• [WHAT YOU WILL DO] Set out exactly, line by line, the stretch of data below that begins at the line containing "CCDG5_0184: hypothetical protein [K02892]" and ends at the line containing "[Reactions]", with both ends kept.

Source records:
MapMan bin: Solute transport > carrier-mediated transport > DMT superfamily > glutathione transporter (CLT)
Species: Marchantia polymorpha
Database: MapMan bin assignment (MapMan store resource 538)
Identifier: 24.2.1.3
Parent terms: is a Solute transport > carrier-mediated transport > DMT superfamily

Genes assigned to this bin (2):
- mapoly0007s0242
- mapoly0111s0037
Ribosome - Clostridium cellulosi
KEGG pathway ccel03010
Organism: Clostridium cellulosi (Prokaryotes > Bacteria > Clostridia > unclassified Oscillospiraceae)
Class: Genetic Information Processing > Translation

## Genes
  CCDG5_0090: 16S ribosomal RNA [K01977]
  CCDG5_0518: 16S ribosomal RNA [K01977]
  CCDG5_0895: 16S ribosomal RNA [K01977]
  CCDG5_2065: 16S ribosomal RNA [K01977]
  CCDG5_0095: 23S ribosomal RNA [K01980]
  CCDG5_0523: 23S ribosomal RNA [K01980]
  CCDG5_0900: 23S ribosomal RNA [K01980]
  CCDG5_2061: 23S ribosomal RNA [K01980]
  CCDG5_0097: 5S ribosomal RNA [K01985]
  CCDG5_0527: 5S ribosomal RNA [K01985]
  CCDG5_0902: 5S ribosomal RNA [K01985]
  CCDG5_2058: 5S ribosomal RNA [K01985]
  CCDG5_0437: RNA binding S1 domain-containing protein [K02945]
  CCDG5_1099: hydroxymethylbutenyl pyrophosphate reductase [K02945]
  rpsB (CCDG5_1652): 30S ribosomal protein S2 [K02967]
  rpsC (CCDG5_0188): 30S ribosomal protein S3 [K02982]
  rpsD (CCDG5_0208): 30S ribosomal protein S4 [K02986]
  rpsE (CCDG5_0198): 30S ribosomal protein S5 [K02988]
  CCDG5_0609: hypothetical protein [K02990]
  rpsG (CCDG5_1666): 30S ribosomal protein S7 [K02992]
  CCDG5_0195: 30S ribosomal protein S8 [K02994]
  rpsI (CCDG5_0149): 30S ribosomal protein S9 [K02996]
  CCDG5_0181: hypothetical protein [K02946]
  CCDG5_0207: 30S ribosomal protein S11 [K02948]
  rpsL (CCDG5_1667): 30S ribosomal protein S12 [K02950]
  rpsM (CCDG5_0206): 30S ribosomal protein S13 [K02952]
  CCDG5_1957: hypothetical protein [K02956]
  CCDG5_1332: hypothetical protein [K02959]
  CCDG5_0191: hypothetical protein [K02961]
  CCDG5_0611: hypothetical protein [K02963]
  CCDG5_0186: 30S ribosomal protein S19 [K02965]
  CCDG5_0535: hypothetical protein [K02968]
  CCDG5_0478: hypothetical protein [K02970]
  rplA (CCDG5_1489): 50S ribosomal protein L1 [K02863]
  rplB (CCDG5_0185): 50S ribosomal protein L2 [K02886]
  rplC (CCDG5_0182): 50S ribosomal protein L3 [K02906]
  rplD (CCDG5_0183): 50S ribosomal protein L4 [K02926]
  rplE (CCDG5_0194): 50S ribosomal protein L5 [K02931]
  rplF (CCDG5_0196): 50S ribosomal protein L6 [K02933]
  CCDG5_0693: hypothetical protein [K02939]
  CCDG5_1488: 50S ribosomal protein L10 [K02864]
  rplK (CCDG5_1490): 50S ribosomal protein L11 [K02867]
  CCDG5_1487: hypothetical protein [K02935]
  CCDG5_0148: 50S ribosomal protein L13 [K02871]
  CCDG5_0192: 50S ribosomal protein L14 [K02874]
  rplO (CCDG5_0200): 50S ribosomal protein L15 [K02876]
  rplP (CCDG5_0189): 50S ribosomal protein L16 [K02878]
  CCDG5_0210: 50S ribosomal protein L17 [K02879]
  CCDG5_0197: 50S ribosomal protein L18 [K02881]
  CCDG5_1140: hypothetical protein [K02884]
  CCDG5_0461: 50S ribosomal protein L20 [K02887]
  CCDG5_1219: 50S ribosomal protein L21 [K02888]
  CCDG5_0187: 50S ribosomal protein L22 [K02890]
  CCDG5_0184: hypothetical protein [K02892]
  CCDG5_0193: 50S ribosomal protein L24 [K02895]
  CCDG5_1217: hypothetical protein [K02899]
  CCDG5_0963: hypothetical protein [K02902]
  CCDG5_0190: hypothetical protein [K02904]
  CCDG5_0199: hypothetical protein [K02907]
  CCDG5_1675: hypothetical protein [K02909]
  CCDG5_1388: hypothetical protein [K02911]
  CCDG5_1493: hypothetical protein [K02913]
  CCDG5_0460: hypothetical protein [K02916]
Pentose and glucuronate interconversions - Pseudomonas amygdali
KEGG pathway pamg00040
Organism: Pseudomonas amygdali (Prokaryotes > Bacteria > other Gammaproteobacteria > Pseudomonas)
Class: Metabolism > Carbohydrate metabolism

[Reactions]
  UDP-glucose <=> UDP-glucuronate. UDP-glucose + H2O + 2 NAD+ <=> UDP-glucuronate + 2 NADH + 2 H+ (R00286, EC 1.1.1.22). Catalysed by UDPglucose 6-dehydrogenase: BKM19_029525.
  D-Xylulose <=> D-Xylulose 5-phosphate. ATP + D-Xylulose <=> ADP + D-Xylulose 5-phosphate (R01639, EC 2.7.1.17). Catalysed by xylulokinase: BKM19_015935, xylB (BKM19_015175).
  Pectate => Digalacturonate. Pectate + H2O <=> Digalacturonate + Pectate (R02360, EC 3.2.1.15). Catalysed by polygalacturonase: BKM19_020815, BKM19_010170.
  D-Glucose 1-phosphate => UDP-glucose. UTP + D-Glucose 1-phosphate <=> Diphosphate + UDP-glucose (R00289, EC 2.7.7.9). Catalysed by UTP--glucose-1-phosphate uridylyltransferase: galU (BKM19_017525).
  2,5-Dioxopentanoate => 2-Oxoglutarate. 2,5-Dioxopentanoate + NADP+ + H2O <=> 2-Oxoglutarate + NADPH + H+ (R00264, EC 1.2.1.26). Catalysed by 2,5-dioxopentanoate dehydrogenase: BKM19_018490.
  D-Xylose <=> D-Xylulose (R01432, EC 5.3.1.5). Catalysed by xylose isomerase: xylA (BKM19_017175).
  Pectate => D-Galacturonate. Pectate + H2O <=> D-Galacturonate + Pectate (R01982, EC 3.2.1.15). Catalysed by polygalacturonase: BKM19_020815, BKM19_010170.
  D-Ribulose 5-phosphate <=> D-Xylulose 5-phosphate (R01529, EC 5.1.3.1). Catalysed by ribulose-phosphate 3-epimerase: BKM19_026850.
  D-Ribulose 1-phosphate <=> Glycerone phosphate + Glycolaldehyde (R12696, EC 4.1.2.17). Catalysed by L-fuculose-phosphate aldolase: BKM19_015940.
Glycerophospholipid metabolism in Tessaracoccus bendigoensis DSM 12906
Subsystem of EMBL GEMs Tessaracoccus bendigoensis DSM 12906, a genome-scale metabolic model of Tessaracoccus bendigoensis DSM 12906. It holds 48 reactions and 12 genes.
The model file names no subsystems; reactions are grouped by the subsystem or pathway that their identifiers have in BiGG, VMH, KEGG or MetaCyc.

reaction | equation | compartment | EC | gene rule | PMID
2-acyl-glycerophospho-ethanolamine acyltransferase (n-C12:0) | 2-Acyl-sn-glycero-3-phosphoethanolamine (n-C12:0) + ATP + Dodecanoate (n-C12:0) => AMP + Phosphatidylethanolamine (didodecanoyl, n-C12:0) + Diphosphate | cytosol | - | - | -
2-acyl-glycerophospho-ethanolamine acyltransferase (n-C14:0) | 2-Acyl-sn-glycero-3-phosphoethanolamine (n-C14:0) + ATP + Tetradecanoate (n-C14:0) => AMP + Phosphatidylethanolamine (ditetradecanoyl, n-C14:0) + Diphosphate | cytosol | - | - | -
2-acyl-glycerophospho-ethanolamine acyltransferase (n-C14:1) | 2-Acyl-sn-glycero-3-phosphoethanolamine (n-C14:1) + ATP + Tetradecenoate (n-C14:1) => AMP + Phosphatidylethanolamine (ditetradec-7-enoyl, n-C14:1) + Diphosphate | cytosol | - | - | -
2-acyl-glycerophospho-ethanolamine acyltransferase (n-C16:0) | 2-Acyl-sn-glycero-3-phosphoethanolamine (n-C16:0) + ATP + Hexadecanoate (n-C16:0) => AMP + Phosphatidylethanolamine (dihexadecanoyl, n-C16:0) + Diphosphate | cytosol | 2.3.1.40 | - | -
2-acyl-glycerophospho-ethanolamine acyltransferase (n-C16:1) | 2-Acyl-sn-glycero-3-phosphoethanolamine (n-C16:1) + ATP + Hexadecenoate (n-C16:1) => AMP + Phosphatidylethanolamine (dihexadec-9enoyl, n-C16:1) + Diphosphate | cytosol | - | - | -
2-acyl-glycerophospho-ethanolamine acyltransferase (n-C18:0) | 2-Acyl-sn-glycero-3-phosphoethanolamine (n-C18:0) + ATP + Octadecanoate (n-C18:0) => AMP + Phosphatidylethanolamine (dioctadecanoyl, n-C18:0) + Diphosphate | cytosol | 2.3.1.40 | - | -
2-acyl-glycerophospho-ethanolamine acyltransferase (n-C18:1) | 2-Acyl-sn-glycero-3-phosphoethanolamine (n-C18:1) + ATP + Octadecenoate (n-C18:1) => AMP + Phosphatidylethanolamine (dioctadec-11-enoyl, n-C18:1) + Diphosphate | cytosol | - | - | -
2-acyl-glycerophospho-glycerol acyltransferase (n-C14:1) | 2-Acyl-sn-glycero-3-phosphoglycerol (n-C14:1) + ATP + Tetradecenoate (n-C14:1) => AMP + Phosphatidylglycerol (ditetradec-7-enoyl, n-C14:1) + Diphosphate | cytosol | - | - | -
2-acyl-glycerophospho-glycerol acyltransferase (n-C16:1) | 2-Acyl-sn-glycero-3-phosphoglycerol (n-C16:1) + ATP + Hexadecenoate (n-C16:1) => AMP + Phosphatidylglycerol (dihexadec-9-enoyl, n-C16:1) + Diphosphate | cytosol | - | - | -
2-acyl-glycerophospho-glycerol acyltransferase (n-C18:0) | 2-Acyl-sn-glycero-3-phosphoglycerol (n-C18:0) + ATP + Octadecanoate (n-C18:0) => AMP + Phosphatidylglycerol (dioctadecanoyl, n-C18:0) + Diphosphate | cytosol | - | - | -
Diacylglycerol kinase (n-C16:0) | 1,2-Diacyl-sn-glycerol (dihexadecanoyl, n-C16:0) + ATP => ADP + H+ + 1,2-dihexadecanoyl-sn-glycerol 3-phosphate | cytosol | 2.7.1.107 | - | -
CDP-diacylglycerol synthetase (n-C16:0) | CTP + H+ + 1,2-dihexadecanoyl-sn-glycerol 3-phosphate => CDP-1,2-dihexadecanoylglycerol + Diphosphate | cytosol | 2.7.7.41 | WP_073188428.1 | -
CDPPT160 | CDP-1,2-dihexadecanoylglycerol + Myo-Inositol => CMP + H+ + Phosphatidyl 1D myo inositol | cytosol | - | WP_084189745.1 | -
Phosphatidylglycerol synthase (n-C16:0) | CDP-1,2-dihexadecanoylglycerol + Glycerol 3-phosphate => CMP + H+ + Phosphatidylglycerophosphate (dihexadecanoyl, n-C16:0) | cytosol | 2.7.8.5 | WP_073185510.1 or WP_084189612.1 | -
Phosphatidylglycerol phosphate phosphatase (n-C16:0) | H2O + Phosphatidylglycerophosphate (dihexadecanoyl, n-C16:0) => Phosphatidylglycerol (dihexadecanoyl, n-C16:0) + Phosphate | cytosol | 3.1.3.27 | - | -
Glycerophosphodiester phosphodiesterase (Glycerophosphoethanolamine) | Sn-Glycero-3-phosphoethanolamine + H2O => Ethanolamine + Glycerol 3-phosphate + H+ | cytosol | 3.1.4.46 | WP_073187245.1 or WP_073188831.1 | -
Glycerol-3-phosphate acyltransferase (C14:1) | Glycerol 3-phosphate + Cis-tetradec-7-enoyl-[acyl-carrier protein] (n-C14:1) => 1-tetradec-7-enoyl-sn-glycerol 3-phosphate + Acyl carrier protein | cytosol | 2.3.1.15 | - | -
1-tetradec-7-enoyl-sn-glycerol 3-phosphate O-acyltransferase (n-C14:1) | 1-tetradec-7-enoyl-sn-glycerol 3-phosphate + Cis-tetradec-7-enoyl-[acyl-carrier protein] (n-C14:1) => Acyl carrier protein + 1,2-ditetradec-7-enoyl-sn-glycerol 3-phosphate | cytosol | 2.3.1.51 | WP_073187121.1 | -
CDP-diacylglycerol synthetase (n-C14:1) | CTP + H+ + 1,2-ditetradec-7-enoyl-sn-glycerol 3-phosphate => CDP-1,2-ditetradec-7-enoylglycerol + Diphosphate | cytosol | 2.7.7.41 | - | -
Phosphatidylglycerol synthase (n-C14:1) | CDP-1,2-ditetradec-7-enoylglycerol + Glycerol 3-phosphate => CMP + H+ + Phosphatidylglycerophosphate (ditetradec-7-enoyl, n-C14:1) | cytosol | - | - | -
Glycerol-3-phosphate acyltransferase (C16:0) | Glycerol 3-phosphate + Palmitoyl-ACP (n-C16:0ACP) => 1-hexadecanoyl-sn-glycerol 3-phosphate + Acyl carrier protein | cytosol | 2.3.1.15 | - | -
1-hexadecanoyl-sn-glycerol 3-phosphate O-acyltransferase (n-C16:0) | 1-hexadecanoyl-sn-glycerol 3-phosphate + Palmitoyl-ACP (n-C16:0ACP) => Acyl carrier protein + 1,2-dihexadecanoyl-sn-glycerol 3-phosphate | cytosol | 2.3.1.51 | WP_073185697.1 or WP_073187121.1 | -
Glycerol-3-phosphate dehydrogenase (NAD) | Glycerol 3-phosphate + NAD+ <=> Dihydroxyacetone phosphate + H+ + NADH | cytosol | 1.1.1.94 | WP_073186887.1 or WP_084189727.1 | -
Glycerophosphodiester phosphodiesterase (Glycerophosphoglycerol) | Glycerophosphoglycerol + H2O => Glycerol + Glycerol 3-phosphate + H+ | cytosol | 3.1.4.46 | WP_073188831.1 | -
Phosphatidylglycerol phosphate phosphatase (periplasm, n-C14:1) | H2O + Phosphatidylglycerophosphate (ditetradec-7-enoyl, n-C14:1) => Phosphatidylglycerol (ditetradec-7-enoyl, n-C14:1) + Phosphate | periplasm | - | - | -
Cardiolipin synthase (periplasmic, n-C14:1) | 2 Phosphatidylglycerol (ditetradec-7-enoyl, n-C14:1) <=> Cardiolipin (tetratetradec-7-enoyl, n-C14:1) + Glycerol | periplasm | - | WP_073187018.1 or WP_073188201.1 | -
Cardiolipin hydrolase (periplasm, n-C14:1) | Cardiolipin (tetratetradec-7-enoyl, n-C14:1) + H2O => H+ + 1,2-ditetradec-7-enoyl-sn-glycerol 3-phosphate + Phosphatidylglycerol (ditetradec-7-enoyl, n-C14:1) | periplasm | - | - | -
Phospholipase A2 (phosphatidate, n-C14:1) (periplasm) | H2O + 1,2-ditetradec-7-enoyl-sn-glycerol 3-phosphate => 1-tetradec-7-enoyl-sn-glycerol 3-phosphate + H+ + Tetradecenoate (n-C14:1) | periplasm | 3.1.1.4 | - | -
Lysophospholipase L1 (2-acylglycerophosphotidate, n-C14:1) (periplasm) | 1-tetradec-7-enoyl-sn-glycerol 3-phosphate + H2O => Glycerol 3-phosphate + H+ + Tetradecenoate (n-C14:1) | periplasm | 3.1.1.5 | - | -
Phospholipase A1 (phosphatidylglycerol, n-C14:1) (periplasm) | H2O + Phosphatidylglycerol (ditetradec-7-enoyl, n-C14:1) => 2-Acyl-sn-glycero-3-phosphoglycerol (n-C14:1) + H+ + Tetradecenoate (n-C14:1) | periplasm | - | - | -
Cardiolipin synthase (periplasmic, n-C16:0) | 2 Phosphatidylglycerol (dihexadecanoyl, n-C16:0) <=> Cardiolipin (tetrahexadecanoyl, n-C16:0) + Glycerol | periplasm | - | WP_073187018.1 or WP_073188201.1 | -
Cardiolipin hydrolase (periplasm, n-C16:0) | Cardiolipin (tetrahexadecanoyl, n-C16:0) + H2O => H+ + 1,2-dihexadecanoyl-sn-glycerol 3-phosphate + Phosphatidylglycerol (dihexadecanoyl, n-C16:0) | periplasm | - | - | -
Phosphatidate phosphatase (periplasmic, n-C16:0) | H2O + 1,2-dihexadecanoyl-sn-glycerol 3-phosphate => 1,2-Diacyl-sn-glycerol (dihexadecanoyl, n-C16:0) + Phosphate | periplasm | 3.1.3.4 | - | -
Phospholipase A2 (phosphatidate, n-C16:0) (periplasm) | H2O + 1,2-dihexadecanoyl-sn-glycerol 3-phosphate => 1-hexadecanoyl-sn-glycerol 3-phosphate + H+ + Hexadecanoate (n-C16:0) | periplasm | 3.1.1.4 | - | -
Lysophospholipase L1 (2-acylglycerophosphotidate, n-C16:0) (periplasm) | 1-hexadecanoyl-sn-glycerol 3-phosphate + H2O => Glycerol 3-phosphate + H+ + Hexadecanoate (n-C16:0) | periplasm | 3.1.1.5 | - | -
Phospholipase A2 (phosphatidylglycerol, n-C16:0) (periplasm) | H2O + Phosphatidylglycerol (dihexadecanoyl, n-C16:0) => 1-Acyl-sn-glycero-3-phosphoglycerol (n-C16:0) + H+ + Hexadecanoate (n-C16:0) | periplasm | - | - | -
Lysophospholipase L1 (2-acylglycerophosphoglycerol, n-C16:0) (periplasm) | 1-Acyl-sn-glycero-3-phosphoglycerol (n-C16:0) + H2O => Glycerophosphoglycerol + H+ + Hexadecanoate (n-C16:0) | periplasm | - | - | -
Phosphatidylglycerol phosphate phosphatase (periplasm, n-C16:0) | H2O + Phosphatidylglycerophosphate (dihexadecanoyl, n-C16:0) => Phosphatidylglycerol (dihexadecanoyl, n-C16:0) + Phosphate | periplasm | 3.1.3.27 | - | -
Phospholipase A1 (phosphatidylethanolamine, n-C12:0) (periplasm) | H2O + Phosphatidylethanolamine (didodecanoyl, n-C12:0) => 2-Acyl-sn-glycero-3-phosphoethanolamine (n-C12:0) + Dodecanoate (n-C12:0) + H+ | periplasm | - | - | -
Phospholipase A1 (phosphatidylethanolamine, n-C14:0) (periplasm) | H2O + Phosphatidylethanolamine (ditetradecanoyl, n-C14:0) => 2-Acyl-sn-glycero-3-phosphoethanolamine (n-C14:0) + H+ + Tetradecanoate (n-C14:0) | periplasm | - | - | -
Phospholipase A1 (phosphatidylethanolamine, n-C14:1) (periplasm) | H2O + Phosphatidylethanolamine (ditetradec-7-enoyl, n-C14:1) => 2-Acyl-sn-glycero-3-phosphoethanolamine (n-C14:1) + H+ + Tetradecenoate (n-C14:1) | periplasm | - | - | -
Phospholipase A1 (phosphatidylethanolamine, n-C16:0) (periplasm) | H2O + Phosphatidylethanolamine (dihexadecanoyl, n-C16:0) => 2-Acyl-sn-glycero-3-phosphoethanolamine (n-C16:0) + H+ + Hexadecanoate (n-C16:0) | periplasm | 3.1.1.32 | - | -
Phospholipase A1 (phosphatidylethanolamine, n-C16:1) (periplasm) | H2O + Phosphatidylethanolamine (dihexadec-9enoyl, n-C16:1) => 2-Acyl-sn-glycero-3-phosphoethanolamine (n-C16:1) + H+ + Hexadecenoate (n-C16:1) | periplasm | - | - | -
Phospholipase A1 (phosphatidylethanolamine, n-C18:0) (periplasm) | H2O + Phosphatidylethanolamine (dioctadecanoyl, n-C18:0) => 2-Acyl-sn-glycero-3-phosphoethanolamine (n-C18:0) + H+ + Octadecanoate (n-C18:0) | periplasm | 3.1.1.32 | - | -
Phospholipase A1 (phosphatidylethanolamine, n-C18:1) (periplasm) | H2O + Phosphatidylethanolamine (dioctadec-11-enoyl, n-C18:1) => 2-Acyl-sn-glycero-3-phosphoethanolamine (n-C18:1) + H+ + Octadecenoate (n-C18:1) | periplasm | - | - | -
Phospholipase A1 (phosphatidylglycerol, n-C16:1) (periplasm) | H2O + Phosphatidylglycerol (dihexadec-9-enoyl, n-C16:1) => 2-Acyl-sn-glycero-3-phosphoglycerol (n-C16:1) + H+ + Hexadecenoate (n-C16:1) | periplasm | - | - | -
Phospholipase A1 (phosphatidylglycerol, n-C18:0) (periplasm) | H2O + Phosphatidylglycerol (dioctadecanoyl, n-C18:0) => 2-Acyl-sn-glycero-3-phosphoglycerol (n-C18:0) + H+ + Octadecanoate (n-C18:0) | periplasm | - | - | -
Sulfite reductase | 5 H+ + 3 NADH + Sulfite => 3 H2O + Hydrogen sulfide + 3 NAD+ | cytosol | - | - | -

• [ANSWER TO THE EXERCISE]
  CCDG5_0184: hypothetical protein [K02892]
  CCDG5_0193: 50S ribosomal protein L24 [K02895]
  CCDG5_1217: hypothetical protein [K02899]
  CCDG5_0963: hypothetical protein [K02902]
  CCDG5_0190: hypothetical protein [K02904]
  CCDG5_0199: hypothetical protein [K02907]
  CCDG5_1675: hypothetical protein [K02909]
  CCDG5_1388: hypothetical protein [K02911]
  CCDG5_1493: hypothetical protein [K02913]
  CCDG5_0460: hypothetical protein [K02916]
Pentose and glucuronate interconversions - Pseudomonas amygdali
KEGG pathway pamg00040
Organism: Pseudomonas amygdali (Prokaryotes > Bacteria > other Gammaproteobacteria > Pseudomonas)
Class: Metabolism > Carbohydrate metabolism

[Reactions]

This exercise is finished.